Stefen Robinson: I’ve been working with Matt Pakulski at FPE for a little while now. We have a somewhat long history, actually. I fell in love with Matt’s old band Fat Day many years ago while on tour with one of my main projects, Yea Big + Kid Static. We had some mutual friends who introduced us. We loosely kept in touch over the years. And then a couple of years ago when I was trying to decide how I wanted to release some of my future Yea Big projects I reached out to Matt, we talked quite a bit, we quickly realized we still had a mutual appreciation for each other’s art, an old friendship we wanted to rekindle, and very similar philosophies about art, so we began working together. I’m super grateful for Matt and his friendship.

Fast forward a bit, I picked up a cassette release from FPE by In Place, Ryan Scott Mattingly’s project with JayVe Montgomery, and I instantly fell in love with their work and their spirits. I very selfishly thought to myself, “I must make music with these guys,” so I reached out to Scott, and now here we are. Scott and I seem to be resonating on a similar plane of existence.

Ryan Scott Mattingly: I was grateful for Matt and FPE providing a home for In Place’s ‘Half Life’. Matt has legitimate bona fides in the outsider music world, so his name and label carry weight. When I listen to anything on FPE, I trust it’s going to be interesting, unique, clever and inspiring. Yea Big naturally fit that bill. After getting his letter, I jumped from record to record, clip to clip, video to video, feeling excited by the way that he moved from one idea to the next. Stefen is impossible to pin down or pigeonhole, and I admire that.

The process began with a long drum improvisation by Stefen. It had sections of capriciousness punctuating intense, focused patterns. I volleyed back some guitar, allowing myself the freedom to be silly. That juxtaposition of whimsy alongside serious jazz is something I was fascinated by when I was introduced to the Art Ensemble of Chicago. After working on a string of dirges, it felt childlike and joyful to play along. There is more smile and laughter in this album than any collaboration I’ve released.

Yea Big (Stefen Robinson)

What’s the concept behind ‘Iren’?

Stefen Robinson: “Iren” translates roughly to “continuous calligraphic motion” in the Japanese art of sumi-e painting. I was reading a book about sumi-e while Scott and I were working on this project and the way our ideas were flowing back and forth across time and space struck me as similar to the ways in which the fluid motions of a brush interact with paper. Our ideas, our sounds, our performances, the recording techniques, the mixing, et cetera are not the thing we’re sharing with each other and the world. What we’re sharing is the motion of it all.

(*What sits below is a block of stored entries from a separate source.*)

Amino sugar and nucleotide sugar metabolism - Columba livia (rock pigeon)
KEGG pathway clv00520
Organism: Columba livia (rock pigeon) (Eukaryotes > Animals > Birds > other Neoaves)
Class: Metabolism > Carbohydrate metabolism

## UDP-GlcNAc biosynthesis, eukaryotes, Fru-6P => UDP-GlcNAc (module M00892, complete in this genome)
Step 1: D-Fructose 6-phosphate => D-Glucosamine 6-phosphate. L-Glutamine + D-Fructose 6-phosphate <=> L-Glutamate + D-Glucosamine 6-phosphate (R00768, EC 2.6.1.16). Catalysed by glutamine---fructose-6-phosphate transaminase (isomerizing): GFPT1 (102085883), GFPT2 (102091859).
Step 2: D-Glucosamine 6-phosphate => N-Acetyl-D-glucosamine 6-phosphate. Acetyl-CoA + D-Glucosamine 6-phosphate <=> CoA + N-Acetyl-D-glucosamine 6-phosphate (R02058, EC 2.3.1.4). Catalysed by glucosamine-phosphate N-acetyltransferase: GNPNAT1 (102086976).
Step 3: N-Acetyl-D-glucosamine 6-phosphate <=> N-Acetyl-alpha-D-glucosamine 1-phosphate (R08193, EC 5.4.2.3). Catalysed by phosphoacetylglucosamine mutase: PGM3 (102096804).
Step 4: N-Acetyl-alpha-D-glucosamine 1-phosphate => UDP-N-acetyl-alpha-D-glucosamine. UTP + N-Acetyl-alpha-D-glucosamine 1-phosphate <=> Diphosphate + UDP-N-acetyl-alpha-D-glucosamine (R00416, EC 2.7.7.23). Catalysed by UDP-N-acetylglucosamine/UDP-N-acetylgalactosamine diphosphorylase: UAP1L1 (102083611), UAP1 (102097917).

## UDP-Glc biosynthesis, Glc => UDP-Glc (module M00549, complete in this genome)
Step 1: alpha-D-Glucose => alpha-D-Glucose 6-phosphate. ATP + alpha-D-Glucose <=> ADP + alpha-D-Glucose 6-phosphate (R01786, EC 2.7.1.1, 2.7.1.2). Catalysed by hexokinase: HK3 (102085614), HK1 (102088765), 102088949, 102090555; glucokinase: GCK (102084067).
Step 2: alpha-D-Glucose 6-phosphate <=> D-Glucose 1-phosphate. D-Glucose 1-phosphate <=> alpha-D-Glucose 6-phosphate (R00959, EC 5.4.2.2). Catalysed by phosphoglucomutase: PGM1 (102098032); phosphoglucomutase / phosphopentomutase: PGM2 (102098104).
Step 3: D-Glucose 1-phosphate <=> UDP-glucose. UTP + D-Glucose 1-phosphate <=> Diphosphate + UDP-glucose (R00289, EC 2.7.7.9). Catalysed by UTP--glucose-1-phosphate uridylyltransferase: UGP2 (102084284).

## GDP-Man biosynthesis, Man => GDP-Man (module M01015, complete in this genome)
Step 1: D-Mannose => D-Mannose 6-phosphate. ATP + D-Mannose <=> ADP + D-Mannose 6-phosphate (R01326, EC 2.7.1.1). Catalysed by hexokinase: HK3, HK1, 102088949, 102090555.
Step 2: D-Mannose 6-phosphate <=> D-Mannose 1-phosphate (R01818, EC 5.4.2.8). Catalysed by phosphomannomutase: PMM2 (102086674), PMM1 (102087193).
Step 3: D-Mannose 1-phosphate <=> GDP-mannose. GTP + D-Mannose 1-phosphate <=> Diphosphate + GDP-mannose (R00885, EC 2.7.7.13). Catalysed by mannose-1-phosphate guanylyltransferase: GMPPB (102087589), GMPPA (102087919).

## UDP-Gal biosynthesis, Gal => UDP-Gal (module M00554, complete in this genome)
Step 1: alpha-D-Galactose => alpha-D-Galactose 1-phosphate. ATP + alpha-D-Galactose <=> ADP + alpha-D-Galactose 1-phosphate (R01092, EC 2.7.1.6). Catalysed by galactokinase: GALK1 (102087088).
Step 2: alpha-D-Galactose 1-phosphate <=> UDP-alpha-D-galactose. UDP-glucose + alpha-D-Galactose 1-phosphate <=> D-Glucose 1-phosphate + UDP-alpha-D-galactose (R00955, EC 2.7.7.12). Catalysed by UDPglucose--hexose-1-phosphate uridylyltransferase: GALT (102092000).

## GDP-L-Fuc biosynthesis, L-Fuc => GDP-L-Fuc (module M01001, complete in this genome)
Step 1: L-Fucose => L-Fucose 1-phosphate. ATP + L-Fucose <=> ADP + L-Fucose 1-phosphate (R03161, EC 2.7.1.52). Catalysed by fucokinase: FCSK (102092541).
Step 2: L-Fucose 1-phosphate <=> GDP-L-fucose. GTP + L-Fucose 1-phosphate <=> Diphosphate + GDP-L-fucose (R01951, EC 2.7.7.30). Catalysed by fucose-1-phosphate guanylyltransferase: FPGT (102093057).

## UDP-Xyl/L-Ara biosynthesis, UDP-Glc => UDP-Xyl => UDP-L-Ala (module M00997, partly present)
Step 1: UDP-glucose => UDP-glucuronate. UDP-glucose + H2O + 2 NAD+ <=> UDP-glucuronate + 2 NADH + 2 H+ (R00286, EC 1.1.1.22). Catalysed by UDPglucose 6-dehydrogenase: UGDH (102095383).
Step 2: UDP-glucuronate => UDP-D-xylose. UDP-glucuronate <=> UDP-D-xylose + CO2 (R01384, EC 4.1.1.35). Catalysed by UDP-glucuronate decarboxylase: UXS1 (102087521).
Step 3: UDP-D-xylose <=> UDP-L-arabinose. Reaction R01473. No gene of this genome is placed on this step.

## Further reactions
  N-Acetyl-alpha-D-galactosamine 1-phosphate <=> UDP-N-acetyl-D-galactosamine. UTP + N-Acetyl-alpha-D-galactosamine 1-phosphate <=> Diphosphate + UDP-N-acetyl-D-galactosamine (R10183, EC 2.7.7.83). Catalysed by UDP-N-acetylglucosamine/UDP-N-acetylgalactosamine diphosphorylase: UAP1L1, UAP1.
  N-Acetyl-D-glucosamine => N-Acetyl-D-glucosamine 6-phosphate. ATP + N-Acetyl-D-glucosamine <=> ADP + N-Acetyl-D-glucosamine 6-phosphate (R01201, EC 2.7.1.59). Catalysed by N-acetylglucosamine kinase: NAGK (102089149).
  D-Fructose 6-phosphate <=> D-Mannose 6-phosphate. D-Mannose 6-phosphate <=> D-Fructose 6-phosphate (R00772, EC 5.3.1.8). Catalysed by mannose-6-phosphate isomerase: MPI (102083521).
  UDP-glucose <=> UDP-alpha-D-galactose (R00291, EC 5.1.3.2). Catalysed by UDP-glucose 4-epimerase: GALE (102098927).
  D-Glucosamine 6-phosphate => D-Fructose 6-phosphate. D-Glucosamine 6-phosphate + H2O <=> D-Fructose 6-phosphate + Ammonia (R00765, EC 3.5.99.6). Catalysed by glucosamine-6-phosphate deaminase: GNPDA1 (102090796), GNPDA2 (102091671).
  N-Acetyl-D-mannosamine => N-Acetyl-D-mannosamine 6-phosphate. ATP + N-Acetyl-D-mannosamine <=> ADP + N-Acetyl-D-mannosamine 6-phosphate (R02705, EC 2.7.1.60). Catalysed by bifunctional UDP-N-acetylglucosamine 2-epimerase / N-acetylmannosamine kinase: GNE (102088553).
  N-Acetyl-D-glucosamine 6-phosphate => D-Glucosamine 6-phosphate. N-Acetyl-D-glucosamine 6-phosphate + H2O <=> D-Glucosamine 6-phosphate + Acetate (R02059, EC 3.5.1.25). Catalysed by N-acetylglucosamine-6-phosphate deacetylase: AMDHD2 (102084030).
  D-Glucosamine => D-Glucosamine 6-phosphate. ATP + D-Glucosamine <=> ADP + D-Glucosamine 6-phosphate (R01961, EC 2.7.1.1). Catalysed by hexokinase: HK3, HK1, 102088949, 102090555.
  Chitobiose => N-Acetyl-D-glucosamine. Chitobiose + H2O <=> 2 N-Acetyl-D-glucosamine (R00022, EC 3.2.1.52). Catalysed by hexosaminidase: HEXA (102093589), HEXB (102096030).
  alpha-D-Glucose 6-phosphate <=> beta-D-Fructose 6-phosphate (R02740, EC 5.3.1.9). Catalysed by glucose-6-phosphate isomerase: GPI (102084753).
  alpha-D-Glucose 6-phosphate <=> D-Fructose 6-phosphate (R13199, EC 5.3.1.9). Catalysed by glucose-6-phosphate isomerase: GPI.
  D-Fructose => D-Fructose 6-phosphate. ATP + D-Fructose <=> ADP + D-Fructose 6-phosphate (R00760, EC 2.7.1.1). Catalysed by hexokinase: HK3, HK1, 102088949, 102090555.
  N-Acetyl-D-galactosamine => N-Acetyl-alpha-D-galactosamine 1-phosphate. N-Acetyl-D-galactosamine + ATP <=> N-Acetyl-alpha-D-galactosamine 1-phosphate + ADP (R08967, EC 2.7.1.157). Catalysed by N-acetylgalactosamine kinase: GALK2 (102088209).

## Compounds on the map
UDP-glucose; D-Glucose; UDP-N-acetyl-alpha-D-glucosamine; UDP-alpha-D-galactose; D-Fructose 6-phosphate; D-Fructose; GDP-mannose; D-Glucose 1-phosphate; CMP-N-acetylneuraminate; N-Acetyl-D-glucosamine; D-Mannose; UDP-glucuronate; D-Xylose; UDP-D-xylose; D-Glucuronate; UDP-N-acetyl-D-galactosamine; D-Arabinose; L-Arabinose; alpha-D-Glucose; N-Acetylneuraminate; D-Mannose 6-phosphate; GDP-L-fucose; D-Glucosamine; D-Galacturonate; D-Glucosamine 6-phosphate; N-Acetyl-D-glucosamine 6-phosphate; GDP-glucose; alpha-D-Galactose 1-phosphate; Chitin; ADP-glucose; CDP-glucose; UDP-D-galacturonate; D-Mannose 1-phosphate; N-Acetyl-D-mannosamine; alpha-D-Glucose 6-phosphate; Pectin; Chitosan; UDP-L-arabinose; GDP-D-mannuronate; alpha-D-Galactose; Ferricytochrome b5; Ferrocytochrome b5; L-Fucose; UDP-N-acetylmuramate; N-Acetyl-D-galactosamine; UDP-N-acetyl-D-mannosamine; CDP-4-dehydro-6-deoxy-D-glucose; GDP-4-dehydro-6-deoxy-D-mannose; UDP-apiose; Chitobiose; CDP-abequose; UDP-L-rhamnose; GDP-L-galactose; 1,4-beta-D-Xylan; Arabinan; N-Acetylmuramate; GDP-6-deoxy-D-talose; L-Fucose 1-phosphate; GDP-6-deoxy-D-mannose; N-Glycoloyl-neuraminate; CDP-3,6-dideoxy-D-glucose; CDP-3,6-dideoxy-D-mannose; CMP-N-glycoloylneuraminate; UDP-alpha-D-galactofuranose; beta-L-Arabinose 1-phosphate; 1-Phospho-alpha-D-galacturonate; UDP-4-dehydro-6-deoxy-D-glucose; N-Acetyl-D-mannosamine 6-phosphate; CDP-4-dehydro-3,6-dideoxy-D-glucose; N-Acetyl-alpha-D-glucosamine 1-phosphate; UDP-N-acetyl-2-amino-2-deoxy-D-glucuronate; UDP-2-acetamido-4-dehydro-2,6-dideoxyglucose; UDP-2-acetamido-4-amino-2,4,6-trideoxy-alpha-D-glucose; UDP-N-acetyl-3-(1-carboxyvinyl)-D-glucosamine; D-Glucuronate 1-phosphate; D-Glucosaminide; alpha-D-Glucosamine 1-phosphate; UDP-N-acetyl-D-mannosaminouronate; N-Acetylneuraminate 9-phosphate; D-Galactosamine 6-phosphate; UDP-6-sulfoquinovose; UDP-N-acetyl-D-galactosaminuronic acid; GDP-L-gulose; UDP-L-Ara4N; UDP-L-Ara4FN; UDP-L-Ara4O; Undecaprenyl phosphate alpha-L-Ara4FN; Undecaprenyl phosphate alpha-L-Ara4N; alpha-D-Arabinopyranose 1-phosphate; N-Acetylmuramic acid 6-phosphate; GDP-D-arabinopyranose; CDP-4-dehydro-3,6-dideoxy-D-glucose epimer; CDP-ascarylose; UDP-4-keto-rhamnose; N-Acetyl-alpha-D-galactosamine 1-phosphate; UDP-L-arabinofuranose; UDP-2,3-diacetamido-2,3-dideoxy-alpha-D-glucuronate; UDP-2,3-diacetamido-2,3-dideoxy-alpha-D-mannuronate; 1,6-Anhydro-N-acetyl-beta-muramate; UDP-2-acetamido-2,6-dideoxy-beta-L-arabino-hexos-4-ulose; UDP-4-amino-4,6-dideoxy-N-acetyl-beta-L-altrosamine; UDP-2,4-bis(acetamido)-2,4,6-trideoxy-beta-L-altropyranose; 2,4-Bis(acetamido)-2,4,6-trideoxy-beta-L-altropyranose; Pseudaminic acid; CMP-pseudaminic acid; UDP-N,N'-diacetylbacillosamine; UDP-2-acetamido-3-amino-2,3-dideoxy-alpha-D-glucuronate; UDP-2-acetamido-2-deoxy-alpha-D-ribo-hex-3-uluronate; N,N'-Diacetyllegionaminate; CMP-N,N'-diacetyllegionaminate; 2,4-Diacetamido-2,4,6-trideoxy-D-mannopyranose; GDP-4-amino-4,6-dideoxy-alpha-D-mannose; GDP-4-acetamido-4,6-dideoxy-alpha-D-mannose; 3-Deoxy-D-glycero-D-galacto-non-2-ulopyranosonate; N-Acetylmuramic acid alpha-1-phosphate; 3-Deoxy-D-glycero-D-galacto-non-2-ulopyranosonate 9-phosphate; CMP-3-deoxy-D-glycero-D-galacto-non-2-ulopyranosonate; alpha-D-Galactosamine 1-phosphate

## Modules complete in this genome
  UDP-Glc biosynthesis, Glc => UDP-Glc (M00549)
  UDP-Gal biosynthesis, Gal => UDP-Gal (M00554)
  UDP-GlcNAc biosynthesis, eukaryotes, Fru-6P => UDP-GlcNAc (M00892)
  UDP-GlcNAc biosynthesis, GlcNAc => UDP-GlcNAc (M01003)
  GDP-Man biosynthesis, Man => GDP-Man (M01015)
  GDP-L-Fuc biosynthesis, L-Fuc => GDP-L-Fuc (M01001)
  GDP-Man biosynthesis, Fru-6P => GDP-Man (M01000)

## Related pathways
  Glycolysis / Gluconeogenesis; Pentose and glucuronate interconversions; Fructose and mannose metabolism; Galactose metabolism; Ascorbate and aldarate metabolism; Starch and sucrose metabolism; N-Glycan biosynthesis; Neomycin, kanamycin and gentamicin biosynthesis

Ryan Scott Mattingly: One of the magical elements of making music with another person is the possibility of cultural diffusion. Every individual involved brings in their affections, experiences and curiosities. Stefen’s interests were the catalyst for putting a name to what we were creating. I know very little about calligraphy or sumi-e, but every quote he sent me lined up with the approach we were taking to arranging these sounds.

Where was the album recorded and what can you tell us about the production?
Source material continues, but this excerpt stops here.